Honesty and truth had a lot to do with the fall of many of my relationships. It wasn’t always about deception, but deception was usually revealed. It wasn’t always about not being receptive to the truth, but often the truth was used as a hammer of justice by both me and my loved one to injure and disable within arguments. It’s not something I’m proud of, in fact, I often look on it with worry and guilt.
But I think that is more of the point about “the truth”. I can admit that I was a dick back then…and still can be when it comes to the truth.

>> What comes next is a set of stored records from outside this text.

# Cardiolipin Biosynthesis CL(i-13:0/i-12:0/i-12:0/i-14:0) (SMP0057000, PW057921)

Organism: Homo sapiens
Category: Disease

## Summary
Cardiolipin (CL) is an important component of the inner mitochondrial membrane where it constitutes about 20% of the total lipid composition. It is essential for the optimal function of numerous enzymes that are involved in mitochondrial energy metabolism. (Wikipedia) Cardiolipin biosynthesis occurs mainly in the mitochondria, but there also exists an alternative synthesis route for CDP-diacylglycerol that takes place in the endoplasmic reticulum. This second route may supplement this pathway. All membrane-localized enzymes are coloured dark green in the image. First, dihydroxyacetone phosphate (or glycerone phosphate) from glycolysis is used by the cytosolic enzyme glycerol-3-phosphate dehydrogenase [NAD(+)] to synthesize sn-glycerol 3-phosphate. Second, the mitochondrial outer membrane enzyme glycerol-3-phosphate acyltransferase esterifies an acyl-group to the sn-1 position of sn-glycerol 3-phosphate to form 1-acyl-sn-glycerol 3-phosphate (lysophosphatidic acid or LPA). Third, the enzyme 1-acyl-sn-glycerol-3-phosphate acyltransferase converts LPA into phosphatidic acid (PA or 1,2-diacyl-sn-glycerol 3-phosphate) by esterifying an acyl-group to the sn-2 position of the glycerol backbone. PA is then transferred to the inner mitochondrial membrane to continue cardiolipin synthesis. Fourth, magnesium-dependent phosphatidate cytidylyltransferase catalyzes the conversion of PA into CDP-diacylglycerol. Fifth, CDP-diacylglycerol--glycerol-3-phosphate 3-phosphatidyltransferase synthesizes phosphatidylglycerophosphate (PGP). Sixth, phosphatidylglycerophosphatase and protein-tyrosine phosphatase dephosphorylates PGP to form phosphatidylglycerol (PG). Last, cardiolipin synthase catalyzes the synthesis of cardiolipin by transferring a phosphatidyl group from a second CDP-diacylglycerol to PG. It requires a divalent metal cation cofactor. Newly synthesized cardiolipins undergo remodeling, a process carried out by the enzyme tafazzin. A mutated tafazzin gene disrupts this post-synthetic remodeling and causes Barth syndrome (BTHS), an X-linked human disease (PMID: 16973164). BTHS patients seem to lack acyl specificity and consequently, many potential cardiolipin species can exist (PMID: 16226238).

## Steps
1. NADH + Dihydroxyacetone phosphate + Hydrogen Ion => NAD + Glycerol 3-phosphate; catalyst: Glycerol-3-phosphate dehydrogenase [NAD(+)], cytoplasmic (GPD1)
2. Isotridecanoyl-CoA + Glycerol 3-phosphate => Coenzyme A + LPA(i-13:0/0:0); catalyst: Glycerol-3-phosphate acyltransferase 1, mitochondrial (GPAM)
3. LPA(i-13:0/0:0) + Isododecanoyl-CoA => Coenzyme A + PA(i-13:0/i-12:0); catalyst: 1-acyl-sn-glycerol-3-phosphate acyltransferase epsilon (AGPAT5)
4. Cytidine triphosphate + PA(i-13:0/i-12:0) => CDP-DG(i-13:0/i-12:0) + Pyrophosphate; catalyst: Phosphatidate cytidylyltransferase 2 (CDS2); EC 2.7.7.41
5. CDP-DG(i-13:0/i-12:0) + Glycerol 3-phosphate => Cytidine monophosphate + PGP(i-13:0/i-12:0); catalyst: CDP-diacylglycerol--glycerol-3-phosphate 3-phosphatidyltransferase, mitochondrial (PGS1); EC 2.7.8.5
6. Water + PGP(i-13:0/i-12:0) => PG(i-13:0/i-12:0) + Phosphate; catalyst: Phosphatidylglycerophosphatase and protein-tyrosine phosphatase 1 (PTPMT1)
7. PG(i-13:0/i-12:0) + CDP-DG(i-12:0/i-14:0) => Cytidine monophosphate + CL(i-13:0/i-12:0/i-12:0/i-14:0); catalyst: Cardiolipin synthase (CRLS1)

## Linked pathways
Glycolysis via Dihydroxyacetone phosphate

## Proteins
Phosphatidate cytidylyltransferase 2 (CDS2, O95674); Cardiolipin synthase (CRLS1, Q9UJA2); CDP-diacylglycerol--glycerol-3-phosphate 3-phosphatidyltransferase, mitochondrial (PGS1, Q32NB8); Glycerol-3-phosphate acyltransferase 1, mitochondrial (GPAM, Q9HCL2); Glycerol-3-phosphate dehydrogenase [NAD(+)], cytoplasmic (GPD1, P21695); Phosphatidylglycerophosphatase and protein-tyrosine phosphatase 1 (PTPMT1, Q8WUK0); 1-acyl-sn-glycerol-3-phosphate acyltransferase epsilon (AGPAT5, Q9NUQ2)

## Metabolites
CDP-DG(i-12:0/i-14:0); CDP-DG(i-13:0/i-12:0); CL(i-13:0/i-12:0/i-12:0/i-14:0); Coenzyme A; Cytidine monophosphate; Cytidine triphosphate; Dihydroxyacetone phosphate; Glycerol 3-phosphate; Hydrogen Ion; Isododecanoyl-CoA; Isotridecanoyl-CoA; LPA(i-13:0/0:0); NAD; NADH; PA(i-13:0/i-12:0); PG(i-13:0/i-12:0); PGP(i-13:0/i-12:0); Phosphate; Pyrophosphate; Water

## References
PMID 16678169, PMID 21173190, PMID 22409430, PMID 18238778, PMID 16460752, PMID 24549054, PMID 7772607, PMID 14702039, PMID 17974005
Pentose phosphate pathway in an organism or community that the file does not name
Subsystem of Clostridium_sp__L2-50_fna_assembly_RAST_fbamodel_SEED_model (hzauzqy/Exogenous-Nutrients), a genome-scale metabolic model of an organism or community that the file does not name. It holds 5 reactions and 6 genes.
The model file names no subsystems; reactions are grouped by the subsystem or pathway that their identifiers have in BiGG, VMH, KEGG or MetaCyc.

1. sedoheptulose 7 phosphate D glyceraldehyde 3 phosphate glyceronetransferase (rxn01333_c0), EC 2.2.1.2
   Glyceraldehyde3-phosphate + Sedoheptulose7-phosphate ⇌ D-fructose-6-phosphate + D-Erythrose4-phosphate  (cytosol_0)
   Genes: COBRAProtein57

2. Sedoheptulose 7 phosphate D glyceraldehyde 3 phosphate glycolaldehyde transferase (rxn01200_c0), EC 2.2.1.1
   Glyceraldehyde3-phosphate + Sedoheptulose7-phosphate ⇌ ribose-5-phosphate + D-Xylulose5-phosphate  (cytosol_0)
   Genes: COBRAProtein85 or COBRAProtein84

3. D ribose 5 phosphate aldose ketose isomerase (rxn00777_c0), EC 5.3.1.6
   ribose-5-phosphate ⇌ D-Ribulose5-phosphate  (cytosol_0)
   Genes: COBRAProtein37

4. D-Ribulose-5-phosphate 3-epimerase (rxn01116_c0), EC 5.1.3.1
   D-Ribulose5-phosphate ⇌ D-Xylulose5-phosphate  (cytosol_0)
   Genes: COBRAProtein46

5. ATP D ribose 5 phosphate diphosphotransferase (rxn00770_c0), EC 2.7.6.1
   ATP + ribose-5-phosphate ⇌ H+ + PRPP + AMP  (cytosol_0)
   Genes: COBRAProtein71
Nucleotide sugar metabolism in Escherichia coli 2845350
Subsystem of AGORA2 Escherichia coli 2845350, a genome-scale metabolic model of Escherichia coli 2845350, version 2.01. It holds 6 reactions and 21 genes.

reaction | equation | compartment | EC | gene rule | PMID
GTP:alpha-D-glucose-1-phosphate guanylyltransferase | D-Glucose 1-phosphate + GTP + proton → GDP-glucose + Diphosphate | cytosol | - | EC2845350_RS06250 or WP_001720597.1 or WP_000011603.1 or EC2845350_RS17780 | -
CDP-3,6-dideoxy-D-glucose 2-epimerase | CDP-3,6-dideoxy-D-glucose ⇌ CDP-3,6-dideoxy-D-mannose | cytosol | - | WP_001720806.1 or WP_000734419.1 or EC2845350_RS12530 or EC2845350_RS17820 or EC2845350_RS22040 or WP_032141272.1 | -
ADP:glucose-1-phosphate adenylyltransferase | ADP + D-Glucose 1-phosphate + proton ⇌ ADP alpha-D-glucoside(2-) + hydrogenphosphate | cytosol | - | WP_001425962.1 | -
Glucose-1-Phosphate Thymidylyltransferase | dTTP + D-Glucose 1-phosphate + proton → dTDP-glucose(2-) + Diphosphate | cytosol | 2.7.7.24 | EC2845350_RS12575 or EC2845350_RS22055 or WP_000857504.1 or EC2845350_RS02610 | -
DTDPglucose 4, 6-Dehydratase | dTDP-glucose(2-) → dTDP-4-dehydro-6-deoxy-alpha-D-glucose(2-) + Water | cytosol | 4.2.1.46 | EC2845350_RS12585 or WP_001226588.1 or EC2845350_RS22050 or WP_001400580.1 | -
ATP:D-ribose-5-phosphate 1-phosphotransferase | ATP + alpha-D-Ribose 5-phosphate ⇌ ADP + proton + D-Ribose 1,5-bisphosphate | cytosol | - | WP_000068089.1 or EC2845350_RS07900 | -
One subsystem of AGORA2 Streptococcus agalactiae FSL S3 105, a genome-scale metabolic model of Streptococcus agalactiae FSL S3 105, version 2.01: 11 reactions and 11 genes.

1. adenylsuccinate lyase, EC 4.3.2.2
   N6-(1,2-Dicarboxyethyl)-AMP <-> AMP + Fumarate  (cytosol)
   Genes: (WP_000572889.1 or SAG0023_RS23565) or (WP_000572889.1 or SAG0023_RS23565)

2. adenylosuccinate lyase, EC 4.3.2.2
   (S)-2-[5-Amino-1-(5-phospho-D-ribosyl)imidazole-4-carboxamido]succinate <-> 5-Amino-1-(5-Phospho-D-ribosyl)imidazole-4-carboxamide + Fumarate  (cytosol)
   Genes: (SAG0023_RS23565 or WP_000572889.1) or (SAG0023_RS23565 or WP_000572889.1)

3. Phosphoribosylaminoimidazolecarboxamide Formyltransferase, EC 2.1.2.3
   10-Formyltetrahydrofolate + 5-Amino-1-(5-Phospho-D-ribosyl)imidazole-4-carboxamide <-> 5-Formamido-1-(5-phospho-D-ribosyl)imidazole-4-carboxamide + 5,6,7,8-Tetrahydrofolate  (cytosol)
   Genes: 1154782.3.2226_12.peg

4. IMP Cyclohydrolase, EC 2.1.2.3, 3.5.4.10
   H2O + IMP <-> 5-Formamido-1-(5-phospho-D-ribosyl)imidazole-4-carboxamide  (cytosol)
   Genes: 1154782.3.2226_12.peg

5. Glutamine Phosphoribosyldiphosphate Amidotransferase, EC 2.4.2.14
   L-glutamine + H2O + 5-Phospho-alpha-D-ribose 1-diphosphate -> L-glutamate + Diphosphate + 5-Phospho-beta-D-ribosylamine  (cytosol)
   Genes: 1154782.3.2222.peg

6. phosphoribosylglycinamide synthetase, EC 6.3.4.13
   ATP + Glycine + 5-Phospho-beta-D-ribosylamine -> ADP + N1-(5-Phospho-D-ribosyl)glycinamide + H+ + phosphate  (cytosol)
   Genes: 1154782.3.2239.peg

7. phosphoribosylglycinamide formyltransferase, irreversible, EC 2.1.2.2
   10-Formyltetrahydrofolate + N1-(5-Phospho-D-ribosyl)glycinamide -> N2-Formyl-N1-(5-phospho-D-ribosyl)glycinamide + H+ + 5,6,7,8-Tetrahydrofolate  (cytosol)
   Genes: 1154782.3.2224_3.peg

8. Phosphoribosylformylglycinamidine Synthase, EC 6.3.5.3
   ATP + N2-Formyl-N1-(5-phospho-D-ribosyl)glycinamide + L-glutamine + H2O -> ADP + 2-(Formamido)-N1-(5-phospho-D-ribosyl)acetamidine + L-glutamate + H+ + phosphate  (cytosol)
   Genes: 1154782.3.2221_5_6.peg or 1154782.3.2221_5_6.peg

9. phosphoribosylaminoimidazole synthase, EC 6.3.3.1
   ATP + 2-(Formamido)-N1-(5-phospho-D-ribosyl)acetamidine -> ADP + 5-amino-1-(5-phospho-D-ribosyl)imidazole + 2 H+ + phosphate  (cytosol)
   Genes: 1154782.3.2223_8.peg

10. Phosphoribosylaminoimidazole carboxylase, EC 4.1.1.21
   5-amino-1-(5-phospho-D-ribosyl)imidazole + ATP + Bicarbonate -> 5-amino-1-(5-phospho-D-ribosyl)imidazole-4-carboxylate + ADP + H+ + phosphate  (cytosol)
   Genes: 1154782.3.2240_22.peg or 1154782.3.2241_9.peg

11. phosphoribosylaminoimidazolesuccinocarboxamide synthase, EC 6.3.2.6
   5-amino-1-(5-phospho-D-ribosyl)imidazole-4-carboxylate + L-aspartate + ATP -> (S)-2-[5-Amino-1-(5-phospho-D-ribosyl)imidazole-4-carboxamido]succinate + ADP + H+ + phosphate  (cytosol)
   Genes: 1154782.3.2219_10.peg

Subsystem: Purine synthesis
L_lactis_NZ9000 (DriesClose/Validation-PaRMMoSaHN): L-methionine degradation II
Organism: an organism or community that the file does not name
4 reactions and 3 genes.

1. L-methionine methanethiol-lyase (deaminating;2-oxobutanoate-forming), EC 4.4.1.11
   H2O + L-Methionine → NH3 + MTTL + 2-Oxobutyrate  (cytosol)
   Genes: KDHFCO_00490 or KDHFCO_09215 or KDHFCO_11355

2. Selenomethionine methanethiol-lyase (deaminating), EC 4.4.1.1, 4.2.1.15
   H2O + Selenomethionine ⇌ NH3 + 2-Oxobutyrate + Methaneselenol  (cytosol)
   Genes: KDHFCO_00490 or KDHFCO_09215 or KDHFCO_11355

3. L-methionine methanethiol-lyase, EC 4.4.1.11
   L-Methionine ⇌ MTTL + 2-Aminobut-2-enoate  (cytosol)
   Genes: KDHFCO_00490 or KDHFCO_09215 or KDHFCO_11355

4. 2-Aminobut-2-enoate aminohydrolase (spontaneous), EC 4.4.1.1, 4.2.1.15
   H2O + 2-Aminobut-2-enoate → NH3 + 2-Oxobutyrate  (cytosol)
   Genes: KDHFCO_00490 or KDHFCO_09215 or KDHFCO_11355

I can say that I do my best not to hide things from the people I love. I don’t always succeed. However, one of the first things I ask for is a similar amount of transparency as I show to others. When I don’t get that, I freak out. And that is my truth too.
In the past I’ve required such a massive amount of transparency that I then start panicking when I feel something is being kept from me. Maybe this stems from some of my earliest romantic relationships: a boyfriend who was hiding that he was gay, a boyfriend who was hiding that he was cheating on me everyday with a co-worker for 4 months, a boyfriend who was hiding his drug use from me. Because I had been so gullible and naive I had to fine tune my sense of truth. I wanted to avoid being taken advantage of and being humilitated by the people I love. I am at a point now where I can not only smell out a lie (little inconsistencies here and there adding up to a bigger cover-up) but also sense when someone is bullshitting themselves.
Of course, this results in some false alarms. Sometimes the little details that just don’t add up are because the person was drunk and honestly can’t remember and is trying to fill in those details as well. Maybe they are bullshitting themselves about their own life because they have been taking steps to create something new after being in the dumps for the past 4 years and are trying to be more positive and self-assured. In either case, my accusations of dishonesty don’t help matters. I often forget that people don’t have the same inner trust for honesty and integrity that I do. Some of them still need these coping mechanisms and are possibly fighting a hard battle to confront them. Most simply feel that my honesty requirements are pushy and intrusive.
It doesn’t mean that I have to accept shabby or inconsistent treatment from the people I want to be intimate with. In fact, if honesty is what I need for intimacy, then, by all means, I deserve to receive it. And I certainly don’t need to surround myself with people who will be careless about that need.
But I also need to recognize and remember that I am not perfect and can’t expect perfection from others. I flub up. I act impulsively. I make up stories to explain my emotions so I don’t have to tell someone they are disappointing me or hurting me. I also impose my own truth on people as well. And I should apply that same lesson to those that have employed the hiding and projecting and recognize what is truly driving those actions. The same fear of embarrassment, shame, and loss as what has driven my own actions. And the more I judge dishonesty and brutal “truth” the less I create a structure with which people can feel safe in sharing their full truth with me…which in the end takes me further away from what I truly want to create for my closest friends.
And much like Mahatma Gandhi mentions above…truth is truly within and individual to the person viewing it. In order to act with my highest truth, I need to allow people the space to act with theirs; stop coercing them into adopting or conforming to my view of things, especially intimacy.